Myalgic Encephalomyelitis (ME) outbreaks can be modelled as an infectious disease: a mathematical reconsideration of the Royal Free Epidemic of 1955, by FG Waters, GJ McDonald, S Banks, RA Waters in Fatigue: Biomedicine, Health & Behavior, 22 July 2020 [doi.org/10.1080/21641846.2020.1793058]

 

Research abstract: 

In 1970, two clinicians, McEvedy and Beard

[McEvedy CP, Beard AW (1970) Royal Free Epidemic of 1955: A Reconsideration The British Medical Journal 1: No. 5687: 7-11]

Royal Free Hospital former site

re-analysed some of the case notes, and hypothesised that the Royal Free outbreak was epidemic hysteria. This hypothesis was the beginning of an entrenched belief that the disease at the Royal Free, and similar cluster outbreaks, were psychosomatic.

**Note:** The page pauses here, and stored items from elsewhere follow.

Set: 650 0048 9503
Species: Homo sapiens
Database: Enrichr library LINCS L1000 Chem Pert Consensus Sigs
Set type: genes differentially expressed after treatment with a drug or compound
Resource: https://maayanlab.cloud/sigcom-lincs/#/Download

Up-regulated or higher (246):
ABHD17A, ABLIM1, ADGRL2, ADM, AIM2, AK4, ALCAM, ALDH1A2, ALDH7A1, ALDOC, ALOX5AP, AP1S2, APBB2, AQP9, ATP6V1D, ATXN7L3B, AUTS2, AXIN1, BAG3, BCAT1, BCL2A1, BEX1, BEX3, BPIFA1, BTN3A3,
CA12, CA9, CADM1, CAP2, CAPN7, CASP1, CAV1, CAV2, CD8A, CD93, CDC25C, CDH2, CETN2, CHMP3, CHMP6, CLDN10, CLU, COG5, COG7, COL4A2, COMMD10, COQ8A, COXFA4L2, CREB1, CSTA,
CSTB, CXCL8, CXCR4, CYB5A, CYP51A1, DCHS1, DEPP1, DHCR7, DKK1, DLGAP5, DLST, EAPP, ECI2, EIF3E, ELAVL1, ENO2, ERF, ETS1, EXOSC4, F2R, F3, FABP7, FCGR3B, FCN1, FGFBP1,
FGG, FMO2, FOSL2, GALNT14, GATA3, GDE1, GLUL, GPC3, GPHN, GPM6B, GTPBP8, GZMB, GZMH, HEATR1, HILPDA, HLA-DPB1, HLA-DQB1, HLX, HMGCS1, HOMER2, HP, HSPA2, HSPB8, HTR2B, IDH2,
IDO1, IER3IP1, IFI27, IGFBP2, IL1R2, IL2RG, IRF1, ISOC1, JARID2, KCTD12, KDM3A, KHDRBS3, KIF23, KIF5C, KLF10, KLF6, KLF7, KLHL21, KMO, KMT5B, KRT13, LAMA4, LCP1, LCP2, LDAH,
LDB2, LPCAT1, LSP1, LTA4H, LTBP1, LTF, LYZ, MAGT1, MAL, MAP2K5, MATN2, MBP, MCOLN1, MECOM, MED6, MEIS2, MEOX2, METRN, MFAP4, MGLL, MGP, MKI67, MLH1, MME, MOCS2,
MOXD1, MRPS30, MTMR14, MYLK, NAMPT, NAP1L1, NDRG1, NEDD9, NIP7, NKG7, NMB, NPIPB3, NPM1, NR1D2, NR2F2, NR3C1, NREP, NRN1, NSDHL, OAZ1, OAZ2, ODC1, OXA1L, PFKM, PGC,
PGK1, PHACTR1, PI3, PIR, PJA2, PLAA, PODXL, PPBP, PPP1R3C, PRF1, PRKCH, PRKCQ, PRL, PSIP1, PSMA3, PTGER4, PTHLH, RARRES2, RELB, RFC2, RGS5, RHOH, RPP14, RPS5, RSL1D1,
RXRA, S100A14, S100A2, SALL1, SELENOP, SERPINA3, SERPINB2, SHCBP1, SLC6A8, SLC7A11, SNRK, SNX11, SPAG4, SPARCL1, SPC25, SPP1, SPRY1, ST3GAL6, STAT3, STC1, STXBP6, SULT1C2, SUMO3, SUV39H1, SYBU,
TACSTD2, TAGLN2, TBX2, TCEAL9, TDO2, TGFBR2, TNNC1, TPM4, TREM1, TRMT2B, TSPAN13, TTC1, TTK, TUBB, TXNIP, UQCRC2, USP7, VEGFA, WFDC2, ZNF134, ZNF185

Down-regulated or lower (248):
ABHD3, ADIRF, ADO, ALOX5, AMIGO2, ANXA4, APOD, ARHGEF4, ARNT2, ASPH, ASS1, ATP10A, ATP1B3, ATP9A, AVPI1, AZGP1, BHLHE41, C2CD2, CA2, CAPN2, CAPRIN2, CBR4, CCL20, CCP110, CD200,
CD52, CDC20, CDC25B, CEACAM5, CEMIP, CEP170, CHST15, CIAO3, CLDN3, CMAS, COL10A1, COL11A1, COL16A1, COL4A3, COL5A2, COMP, COTL1, CRIP1, CSGALNACT1, CSRP1, CST6, CTSB, CTSZ, CYP39A1, DBI,
DCLK1, DDX42, DEGS1, DNAJA3, DNAJB14, DOCK9, DPP4, DPYSL3, DRAM1, DSP, E2F2, EGR3, ELF3, ENAH, ENTPD4, EPB41L4B, EPS8, ERGIC2, ESF1, ETNK1, FA2H, FARP1, FTH1, FZD10, GALNT7,
GAS1, GDF15, GLUD1, GNAS, GOLGA8A, GOLM1, GOLT1B, GRAMD2B, GRB7, GREM1, GSDMB, GUCA2A, GUSB, HOXC10, HSD17B2, IARS2, IDH3B, IKBKE, IKZF1, IL17RB, IL20RA, IMPA1, INAVA, INHBA, INHBB,
IRAK3, ITGAV, JUP, KCNJ16, KLF4, KRAS, KRT19, KRT23, KRT7, KRT8, LDLRAD4, LIF, LIMCH1, LSM5, LXN, LY6E, MAF, MAGEA12, MAGEA3, MAGEA6, MAP7, MDK, MEP1A, MFAP3L, MFAP5,
MICAL2, MINK1, MINPP1, MRPS35, MT1E, MT1F, MT1G, MT1H, MT1M, MT1X, NBL1, NETO2, NOP56, NPTX2, NR4A2, NT5E, NTM, NUP85, NUPR1, NUTF2, OLFM4, OSBPL3, PBLD, PCLO, PCNA,
PDGFRA, PERP, PFKP, PHYH, PID1, PIEZO1, PIP, PLA1A, PLAAT3, PLAT, PLCB4, PLCL1, PLPP2, PLXND1, POSTN, PPOX, PRPF4, PSD3, PTPN3, PTPRN2, PXDC1, QPCT, RECQL, RIN2, RPS27L,
RPS4Y1, S100A8, SCD5, SCGB1D2, SCGB2A1, SCGB2A2, SCPEP1, SDC1, SDC4, SEMA6A, SGK1, SH3BGRL3, SH3BP4, SIK1, SLBP, SLC16A4, SLC16A6, SLC20A1, SLC25A14, SLC26A3, SLC30A1, SLC38A2, SLC39A14, SLC44A4, SLC4A4,
SLCO4A1, SORBS3, SOX11, SOX9, SPINT1, SPOCK1, SS18L1, SSPN, ST18, STAP2, SYCP2, SYT1, TCP1, TES, TFF3, TFPI2, TFRC, TIAM1, TIMP1, TJP3, TM4SF1, TMEM63A, TMX4, TNIK, TOB1,
TOX3, TPK1, TPPP3, TPSAB1, TRIM36, TSNAX, TSPAN4, TUBG1, TXLNA, TYMS, UCHL3, UXS1, VCAN, VDR, VPS16, WIPI1, WSB1, WTAP, ZBED1, ZDHHC13, ZFPM2, ZG16, ZNF83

This was to have a profound effect on the interpretation of the same illness for nearly 50 years as a presumptive psychosomatic, an interpretation that has lasted nearly 50 years.

Methods
The 1927 Susceptible Infected Recovered (SIR) mathematical model

[Kermack WO, McKendrick AG. Contribution to the mathematical theory of epidemics. Proc Royal Soc London. 1927;772:701-721]

for the transmission of disease has been used to examine the published admission data from the Royal Free Hospital for the purpose of finding out if the disease had the characteristics of a contagious disease. Similar cluster outbreaks have also been modelled to assess whether they have similar characteristics to the Royal Free outbreak.

Results
Using the 1927 Susceptible Infected Recovered (SIR) model

[Kermack WO, McKendrick AG. Contribution to the mathematical theory of epidemics. Proc Royal Soc London. 1927;772:701-721]

for the transmission of disease, we show that the epidemic of a disease of an unknown aetiology at the Royal Free Hospital in 1955, and other similar twentieth-century outbreaks, have the characteristics of a communicable disease. The disease causing the Royal Free outbreak was given the name ‘Benign Myalgic Encephalomyelitis’ by Acheson

[A new clinical entity? Lancet. 1956;1:789-790]

in 1956, now identified as ME.

Conclusions
By showing that the Royal Free and other ME attributed outbreaks fit the SIR disease model, we demonstrate that the McEvedy and Beard hysteria hypothesis is mathematically incorrect. The ensuing management of the treatment of ME/CFS-like conditions evolving from that, now mathematically improbable belief may need to be re-evaluated.

4. Conclusions

By using the Susceptible Infected Recovered (SIR) model for the transmission of disease
and comparing actual and predicted admission data we show:

  • The Royal Free cluster outbreak has the mathematical attributes of a contagious
    disease.
  • The cluster outbreaks in Cumbria and Great Ormond Street appear to have the attribute of contagious diseases with similar infection indices (Beta) as the Royal Free.
  • Furthermore, attempting to model a known hysteria outbreak in Kombolcha yielded no viable solution, and the limited results obtained in no way matched the results from modelling the ME cluster outbreaks.

Thus this work mathematically disproves the McEvedy–Beard hypothesis that the cluster outbreak at the Royal Free was due to mass hysteria.